[Collection entries]
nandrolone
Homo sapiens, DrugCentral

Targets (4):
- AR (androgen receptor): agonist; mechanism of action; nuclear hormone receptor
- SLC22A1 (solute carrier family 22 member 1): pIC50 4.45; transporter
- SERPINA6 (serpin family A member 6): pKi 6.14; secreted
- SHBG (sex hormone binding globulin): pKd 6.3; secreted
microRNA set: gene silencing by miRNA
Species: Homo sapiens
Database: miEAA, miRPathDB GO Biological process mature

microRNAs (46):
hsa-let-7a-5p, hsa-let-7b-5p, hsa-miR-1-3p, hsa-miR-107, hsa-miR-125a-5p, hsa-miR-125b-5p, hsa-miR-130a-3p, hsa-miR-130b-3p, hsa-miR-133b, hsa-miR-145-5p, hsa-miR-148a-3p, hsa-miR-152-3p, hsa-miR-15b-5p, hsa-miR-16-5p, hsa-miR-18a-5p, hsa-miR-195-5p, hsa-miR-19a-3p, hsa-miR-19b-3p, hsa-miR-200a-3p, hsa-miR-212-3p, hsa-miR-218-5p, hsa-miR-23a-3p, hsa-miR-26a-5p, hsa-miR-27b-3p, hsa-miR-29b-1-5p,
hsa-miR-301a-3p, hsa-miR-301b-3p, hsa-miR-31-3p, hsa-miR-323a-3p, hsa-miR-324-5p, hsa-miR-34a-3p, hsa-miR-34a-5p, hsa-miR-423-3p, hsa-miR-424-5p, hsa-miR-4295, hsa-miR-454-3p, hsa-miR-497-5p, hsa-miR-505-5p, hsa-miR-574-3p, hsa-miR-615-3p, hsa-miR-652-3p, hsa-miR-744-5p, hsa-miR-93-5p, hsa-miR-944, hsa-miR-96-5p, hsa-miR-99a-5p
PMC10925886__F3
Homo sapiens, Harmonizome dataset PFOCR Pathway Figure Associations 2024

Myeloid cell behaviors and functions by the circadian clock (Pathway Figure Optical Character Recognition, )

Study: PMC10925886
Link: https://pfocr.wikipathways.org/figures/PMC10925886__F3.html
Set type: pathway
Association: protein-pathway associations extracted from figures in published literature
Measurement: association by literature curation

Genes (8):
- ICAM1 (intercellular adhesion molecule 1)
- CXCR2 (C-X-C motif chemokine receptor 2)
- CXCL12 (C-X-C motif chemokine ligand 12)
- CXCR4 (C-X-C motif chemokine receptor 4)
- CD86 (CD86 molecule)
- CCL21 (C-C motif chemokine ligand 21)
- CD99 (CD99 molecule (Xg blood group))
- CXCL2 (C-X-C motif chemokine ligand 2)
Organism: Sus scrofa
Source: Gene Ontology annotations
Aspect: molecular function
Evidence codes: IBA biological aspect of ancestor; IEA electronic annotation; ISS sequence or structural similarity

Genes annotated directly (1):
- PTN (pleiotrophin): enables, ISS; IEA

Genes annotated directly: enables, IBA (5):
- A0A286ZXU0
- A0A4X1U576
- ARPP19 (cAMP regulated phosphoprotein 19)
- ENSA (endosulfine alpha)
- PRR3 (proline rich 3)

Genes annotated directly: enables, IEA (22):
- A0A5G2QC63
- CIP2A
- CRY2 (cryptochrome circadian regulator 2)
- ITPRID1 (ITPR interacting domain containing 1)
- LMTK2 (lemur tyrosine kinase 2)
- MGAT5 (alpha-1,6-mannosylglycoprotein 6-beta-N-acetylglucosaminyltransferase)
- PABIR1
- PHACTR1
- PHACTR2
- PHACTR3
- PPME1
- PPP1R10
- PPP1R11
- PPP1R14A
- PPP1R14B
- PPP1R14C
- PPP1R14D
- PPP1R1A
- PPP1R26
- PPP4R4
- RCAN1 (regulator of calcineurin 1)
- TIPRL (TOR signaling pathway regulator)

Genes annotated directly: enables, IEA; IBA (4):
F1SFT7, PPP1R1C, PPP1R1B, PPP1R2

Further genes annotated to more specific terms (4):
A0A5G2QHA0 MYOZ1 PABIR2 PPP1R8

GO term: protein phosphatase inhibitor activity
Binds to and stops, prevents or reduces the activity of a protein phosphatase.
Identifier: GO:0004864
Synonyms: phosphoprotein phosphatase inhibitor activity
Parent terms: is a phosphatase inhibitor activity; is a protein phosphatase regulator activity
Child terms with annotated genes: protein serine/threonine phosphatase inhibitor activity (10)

* [Task brief]:
Return, from the data above, each line in which the string "alpha" appears.

* [Completed task]:
- ENSA (endosulfine alpha)
- MGAT5 (alpha-1,6-mannosylglycoprotein 6-beta-N-acetylglucosaminyltransferase)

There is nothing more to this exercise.